Goal of the exercise: Your answer should be the lines below from the one with "(R)-methylmalonyl-CoA ⇌ succinyl-CoA" to the one with "4. acetyl-CoA carboxylase, biotin", both included, given again exactly and with nothing added.

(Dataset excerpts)
# # # #

One subsystem of output_orthofinder_from_IAI1 (PaulineGHG/aucomana), a genome-scale metabolic model of an organism or community that the file does not name: 5 reactions and 7 genes.

1. methylmalonyl-CoA mutase
   (R)-methylmalonyl-CoA ⇌ succinyl-CoA  (cytosol)
   Genes: UTI89_C3303

2. oxidoreductase subunit of the alternative pyrimidine degradation pathway
   3-oxopropanoate + NADPH + H+ → 3-hydroxypropanoate + NADP+  (cytosol)
   Genes: UTI89_C1071

3. carbonic anhydrase
   hydrogencarbonate + H+ ⇌ CO2 + H2O  (cytosol)
   Genes: UTI89_C0139

4. acetyl-CoA carboxylase, biotin carboxylase subunit
   a [biotin carboxyl-carrier-protein dimer]-N6-biotinyl-L-lysine + hydrogencarbonate + ATP → phosphate + a [carboxyl-carrier protein dimer]-N6-carboxybiotinyl-L-lysine + ADP + H+  (cytosol)
   Genes: UTI89_C3689

5. acetyl-CoA carboxylase, beta (carboxyltranferase) subunit
   acetyl-CoA + a [carboxyl-carrier protein dimer]-N6-carboxybiotinyl-L-lysine → malonyl-CoA + a [biotin carboxyl-carrier-protein dimer]-N6-biotinyl-L-lysine  (cytosol)
   Genes: (UTI89_C2601) or (UTI89_C0200) or (UTI89_C2604)

Subsystem: 3-hydroxypropanoate cycle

# # # #

The completed task:
   (R)-methylmalonyl-CoA ⇌ succinyl-CoA  (cytosol)
   Genes: UTI89_C3303

2. oxidoreductase subunit of the alternative pyrimidine degradation pathway
   3-oxopropanoate + NADPH + H+ → 3-hydroxypropanoate + NADP+  (cytosol)
   Genes: UTI89_C1071

3. carbonic anhydrase
   hydrogencarbonate + H+ ⇌ CO2 + H2O  (cytosol)
   Genes: UTI89_C0139

4. acetyl-CoA carboxylase, biotin carboxylase subunit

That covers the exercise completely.